The power to refuse aliens admission to our country or to expel them, as is indicated in the opinion of Judge Dooling, in Re Rhagat Singh (D. C.) 209 Fed. 700, at page 702, is a “vast” one, and one which it might well, perhaps, be argued ought not to be lodged definitely and conclusively in an executive department of the government; but, on the other hand, though questions juridical in their nature are presented, yet in the last analysis the ultimate question, viz., that of denial of entrance or expulsion, is purely political, and as such, together with all the incidents thereof, is properly determinable by the legislative branch of the government under such rules and regulations and through such administrative agencies as it may prescribe.

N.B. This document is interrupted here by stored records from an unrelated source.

benzoyl-CoA degradation III (anaerobic)
1. rxn03864 (rxn03864_c0), EC 1.1.1.-
   NAD + 2-Hydroxycyclohexane-1-carboxyl-CoA <=> H+ + NADH + 2-Oxocyclohexane-1-carbonyl-CoA  (cytosol)
   Genes: CP001820_1_701
2. rxn03871 (rxn03871_c0), EC 3.1.2.-
   H2O + 2-Oxocyclohexane-1-carbonyl-CoA => 2 H+ + Pimeloyl-CoA  (cytosol)
   Genes: CP001820_1_377

GDP-D-glycero-alpha-D-manno-heptose biosynthesis
1. D-glycero-beta-D-manno-heptose-7-phosphate aldose-ketose-isomerase (rxn03917_c0), EC 5.3.1.28
   Sedoheptulose7-phosphate <=> D-Glycero-D-manno-heptose7-phosphate  (cytosol)
   Genes: CP001820_1_756

4-coumarate degradation (anaerobic)
1. vanillin:NAD oxidoreductase (rxn03969_c0), EC 1.2.1.67
   H2O + NAD + Vanillin => 2 H+ + NADH + Vanillate  (cytosol)
   Genes: CP001820_1_1384
2. Vanillin: NAD oxidoreductase (34dhbald) (rxn12681_c0), EC 1.2.1.67
   H2O + NAD + Protocatechualdehyde <=> H+ + NADH + Protocatechuate  (cytosol)
   Genes: CP001820_1_1384

4-coumarate degradation (aerobic)
1. vanillin:NAD oxidoreductase (rxn03969_c0), EC 1.2.1.67
   H2O + NAD + Vanillin => 2 H+ + NADH + Vanillate  (cytosol)
   Genes: CP001820_1_1384
2. Vanillin: NAD oxidoreductase (34dhbald) (rxn12681_c0), EC 1.2.1.67
   H2O + NAD + Protocatechualdehyde <=> H+ + NADH + Protocatechuate  (cytosol)
   Genes: CP001820_1_1384

trans-caffeate degradation (aerobic)
1. vanillin:NAD oxidoreductase (rxn03969_c0), EC 1.2.1.67
   H2O + NAD + Vanillin => 2 H+ + NADH + Vanillate  (cytosol)
   Genes: CP001820_1_1384
2. Vanillin: NAD oxidoreductase (34dhbald) (rxn12681_c0), EC 1.2.1.67
   H2O + NAD + Protocatechualdehyde <=> H+ + NADH + Protocatechuate  (cytosol)
   Genes: CP001820_1_1384

mycothiol oxidation
1. mycothiol:NAD+ oxidoreductase (rxn03981_c0), EC 1.8.1.15
   NAD + 2 Mycothiol <=> H+ + NADH + Mycothione  (cytosol)
   Genes: CP001820_1_471
2. mycothiol:NADP+ oxidoreductase (rxn03982_c0), EC 1.8.1.15
   NADP + 2 Mycothiol <=> H+ + NADPH + Mycothione  (cytosol)
   Genes: CP001820_1_471

adenosylcobinamideGDP salvage from cobinamide II
1. adenosylcobyric acid:(R)-1-aminopropan-2-yl phosphate ligase (rxn04384_c0), EC 6.3.1.10
   ATP + Adenosylcobyric acid + (R)-1-Aminopropan-2-yl phosphate => Phosphate + H+ + ADP + Adenosyl cobinamide phosphate  (cytosol)
   Genes: CP001820_1_908
2. adenosylcobyric acid:(R)-1-aminopropan-2-ol ligase (ADP-forming) (rxn05054_c0), EC 6.3.1.10
   ATP + Adenosylcobyric acid + 1-Aminopropan-2-ol => Phosphate + H+ + ADP + Adenosyl cobinamide  (cytosol)
   Genes: CP001820_1_908

cyanate degradation
1. carbamate hydro-lyase (rxn05064_c0), EC 3.5.1.110, 4.2.1.104
   2 H+ + Carbamate <=> CO2 + NH3  (cytosol)

cyanuric acid degradation II
1. carbamate hydro-lyase (rxn05064_c0), EC 3.5.1.110, 4.2.1.104
   2 H+ + Carbamate <=> CO2 + NH3  (cytosol)

cyanuric acid degradation I
1. carbamate hydro-lyase (rxn05064_c0), EC 3.5.1.110, 4.2.1.104
   2 H+ + Carbamate <=> CO2 + NH3  (cytosol)

uracil degradation III
1. carbamate hydro-lyase (rxn05064_c0), EC 3.5.1.110, 4.2.1.104
   2 H+ + Carbamate <=> CO2 + NH3  (cytosol)
2. 3-hydroxypropionate:NADP+ oxidoreductase (rxn16149_c0), EC 1.1.1.298
   H+ + NADPH + 3-Oxopropanoate => NADP + Hydracrylic acid  (cytosol)
   Genes: CP001820_1_82

putrescine degradation II
1. gamma-glutamyl-gamma aminobutyric acid dehydrogenase (rxn05127_c0), EC 1.2.1.99
   H2O + NADP + gamma-glutamyl-gamma-butyraldehyde => 2 H+ + NADPH + gamma-Glutamyl-GABA  (cytosol)
   Genes: CP001820_1_1384

candicidin biosynthesis
1. Acetyl-CoA carbon-dioxide ligase (rxn05321_c0), EC 2.1.3.15
   Acetyl-CoA + carboxybiotin => Malonyl-CoA + BIOT  (cytosol)
2. Acetyl-CoA:carbon-dioxide ligase (ADP-forming) (rxn06673_c0), EC 2.1.3.15
   Acetyl-CoA + Carboxybiotin-carboxyl-carrier protein => Malonyl-CoA + Holo-[carboxylase]  (cytosol)

bryostatin biosynthesis
1. Malonyl-CoA:[acyl-carrier-protein] S-malonyltransferase (rxn05465_c0), EC 2.3.1.39
   Malonyl-CoA + ACP => CoA + Malonyl-acyl-carrierprotein-  (cytosol)
   Genes: CP001820_1_700

pederin biosynthesis
1. Malonyl-CoA:[acyl-carrier-protein] S-malonyltransferase (rxn05465_c0), EC 2.3.1.39
   Malonyl-CoA + ACP => CoA + Malonyl-acyl-carrierprotein-  (cytosol)
   Genes: CP001820_1_700

PWY-8438
1. Malonyl-CoA:[acyl-carrier-protein] S-malonyltransferase (rxn05465_c0), EC 2.3.1.39
   Malonyl-CoA + ACP => CoA + Malonyl-acyl-carrierprotein-  (cytosol)
   Genes: CP001820_1_700

mycobactin biosynthesis
1. Malonyl-CoA:[acyl-carrier-protein] S-malonyltransferase (rxn05465_c0), EC 2.3.1.39
   Malonyl-CoA + ACP => CoA + Malonyl-acyl-carrierprotein-  (cytosol)
   Genes: CP001820_1_700

L-glutamate biosynthesis V
1. L-Glutamate:ferredoxin oxidoreductase (transaminating) (rxn05760_c0), EC 1.4.7.1
   2 H+ + 2-Oxoglutarate + L-Glutamine + 2 Reducedferredoxin => 2 L-Glutamate + 2 Oxidizedferredoxin  (cytosol)
   Genes: CP001820_1_1639

pyruvate fermentation to acetone
1. pyruvate ferredoxin oxidoreductase (rxn05938_c0), EC 1.2.7.1
   H+ + CO2 + Acetyl-CoA + 2 Reducedferredoxin <=> Pyruvate + CoA + 2 Oxidizedferredoxin  (cytosol)

pyruvate fermentation to hexanol (engineered)
1. pyruvate ferredoxin oxidoreductase (rxn05938_c0), EC 1.2.7.1
   H+ + CO2 + Acetyl-CoA + 2 Reducedferredoxin <=> Pyruvate + CoA + 2 Oxidizedferredoxin  (cytosol)

isopropanol biosynthesis (engineered)
1. pyruvate ferredoxin oxidoreductase (rxn05938_c0), EC 1.2.7.1
   H+ + CO2 + Acetyl-CoA + 2 Reducedferredoxin <=> Pyruvate + CoA + 2 Oxidizedferredoxin  (cytosol)

PWY-8189
1. pyruvate ferredoxin oxidoreductase (rxn05938_c0), EC 1.2.7.1
   H+ + CO2 + Acetyl-CoA + 2 Reducedferredoxin <=> Pyruvate + CoA + 2 Oxidizedferredoxin  (cytosol)

PWY-8275
1. pyruvate ferredoxin oxidoreductase (rxn05938_c0), EC 1.2.7.1
   H+ + CO2 + Acetyl-CoA + 2 Reducedferredoxin <=> Pyruvate + CoA + 2 Oxidizedferredoxin  (cytosol)

PYR-ACCOA-FROX
1. pyruvate ferredoxin oxidoreductase (rxn05938_c0), EC 1.2.7.1
   H+ + CO2 + Acetyl-CoA + 2 Reducedferredoxin <=> Pyruvate + CoA + 2 Oxidizedferredoxin  (cytosol)

very long chain fatty acid biosynthesis I
1. (3R)-3-Hydroxyacyl-CoA:NADP+ oxidoreductase (rxn06038_c0), EC 1.1.1.36
   NADP + (R)-3-Hydroxyacyl-CoA <=> H+ + NADPH + 3-Oxoacyl-CoA  (cytosol)
   Genes: CP001820_1_236

queuosine biosynthesis
1. tRNA-guanine:queuine tRNA-ribosyltransferase (rxn06485_c0), EC 2.4.2.29
   Base Q + tRNA guanine <=> H+ + Guanine + tRNA queuine  (cytosol)
   Genes: CP001820_1_597

queuosine biosynthesis II (queuine salvage)
1. tRNA-guanine:queuine tRNA-ribosyltransferase (rxn06485_c0), EC 2.4.2.29
   Base Q + tRNA guanine <=> H+ + Guanine + tRNA queuine  (cytosol)
   Genes: CP001820_1_597

queuosine biosynthesis III (queuosine salvage)
1. tRNA-guanine:queuine tRNA-ribosyltransferase (rxn06485_c0), EC 2.4.2.29
   Base Q + tRNA guanine <=> H+ + Guanine + tRNA queuine  (cytosol)
   Genes: CP001820_1_597

acyl-[acyl-carrier protein] thioesterase pathway
1. Dodecanoyl-[acyl-carrier-protein] hydrolase (rxn06556_c0), EC 3.1.2.21
   H2O + Dodecanoyl-ACP => H+ + ACP + ddca  (cytosol)
   Genes: CP001820_1_1678 or CP001820_1_253 or CP001820_1_574

palmitoleate biosynthesis II (plants and bacteria)
1. Dodecanoyl-[acyl-carrier-protein] hydrolase (rxn06556_c0), EC 3.1.2.21
   H2O + Dodecanoyl-ACP => H+ + ACP + ddca  (cytosol)
   Genes: CP001820_1_1678 or CP001820_1_253 or CP001820_1_574

bacterial bioluminescence
1. Dodecanoyl-[acyl-carrier-protein] hydrolase (rxn06556_c0), EC 3.1.2.21
   H2O + Dodecanoyl-ACP => H+ + ACP + ddca  (cytosol)
   Genes: CP001820_1_1678 or CP001820_1_253 or CP001820_1_574

mycobacterial sulfolipid biosynthesis
1. Dodecanoyl-[acyl-carrier-protein] hydrolase (rxn06556_c0), EC 3.1.2.21
   H2O + Dodecanoyl-ACP => H+ + ACP + ddca  (cytosol)
   Genes: CP001820_1_1678 or CP001820_1_253 or CP001820_1_574

carbon tetrachloride degradation II
1. carbon monoxide dehydrogenase/acetyl-CoA synthase (CODH/ACS) (rxn15962_c0), EC 1.2.7.4
   H+ + Acetyl-CoA + H4MPT => CoA + CO + 5-Methyl-H4MPT  (cytosol)
   Genes: CP001820_1_210 Closed in the default model.
2. carbon-monoxide,water:ferredoxin oxidoreductase (rxn07189_c0), EC 1.2.7.4
   H2O + 2 Oxidizedferredoxin + CO <=> 3 H+ + CO2 + 2 Reducedferredoxin  (cytosol)
   Genes: CP001820_1_210

hydrogen production VI
1. carbon monoxide dehydrogenase/acetyl-CoA synthase (CODH/ACS) (rxn15962_c0), EC 1.2.7.4
   H+ + Acetyl-CoA + H4MPT => CoA + CO + 5-Methyl-H4MPT  (cytosol)
   Genes: CP001820_1_210 Closed in the default model.
2. carbon-monoxide,water:ferredoxin oxidoreductase (rxn07189_c0), EC 1.2.7.4
   H2O + 2 Oxidizedferredoxin + CO <=> 3 H+ + CO2 + 2 Reducedferredoxin  (cytosol)
   Genes: CP001820_1_210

[3] Applying the law as thus enunciated to the facts of the case at bar, I can come to no other conclusion than that this court has no power in this or any other proceeding to set aside the judgment and order of the Department of Labor made herein. The procedure followed, as indicated by the papers used herein, shows that the rules laid down by the department were substantially adhered tot Full and fair opportunity was given the alien to show cause, if any he had, why he should not be deported. All the evidence used against him was exhibited to him, and apparently he made use of every means at his command to substantiate his claim that he was innocent of the charges made. No request was made by him for a continuance, or for further opportunity to obtain evidence in refutation of that adduced against him, and no claim made at the hearing that there was any other evidence which ought to be considered, and which he could present if given additional opportunity.

[4] There is nothing in the claim on his part that the evidence taken previous to the issuance of the warrant of arrest might not be used or relied upon by the Secretary of Labor in arriving at his final determination with respect to the propriety of deporting the alien. On principle, there is no reason why such evidence so taken and exhibited to the alien during the course of the hearing might not be used and relied upon as against him; in addition, subdivision 4 of rule 22 of the Immigration Department provides that counsel for the alien shall *614be permitted “to offer evidence to meet any evidence theretofore or thereafter presented by the government.” The “theretofore” refers in my judgment to evidence used in making the application for the warrant as well as to evidence received subsequently.

[5] The last question, and one upon which counsel seemed to contend with most emphasis, is as to whether there is any evidence in the record from which the alien’s guilt upon the charges made against him could be deduced. It is unnecessary in this opinion to go into this evidence and sift and weigh the same. The alien admits in his own testimony that he was the owner of certain property in Fresno, that that property constituted 12 “cribs,” that it was inhabited by prostitutes,, that the alien knew and for some years had known that it was so inhabited by prostitutes, and that they were plying their nefarious trade therein; that it was rented to them directly by him, they paying him directly the money therefor and he providing all the accommodations therein; that he had charge of the rooms constituting the aforesaid “cribs.” It is also apparent that there was no other intermediary, or other person directly, or at all, in charge of the women, the “cribs,” or the business which they were conducting. Such conduct on his part shows him to have been “connected with the management of a house of prostitution,” and within itself justifies his deportation. It clearly demonstrates that there was a closer relation between him and the women than that of mere landlord and tenant, as claimed by his counsel herein. In addition, there was ample evidence and other circumstances introduced tending to prove the truth of all the charges made against him, and to prove that he is and was one of the very individuals against whom the statute was intended to operate.

The writ of habeas corpus heretofore issued herein is dismissed, and the said alien is remanded for deportation.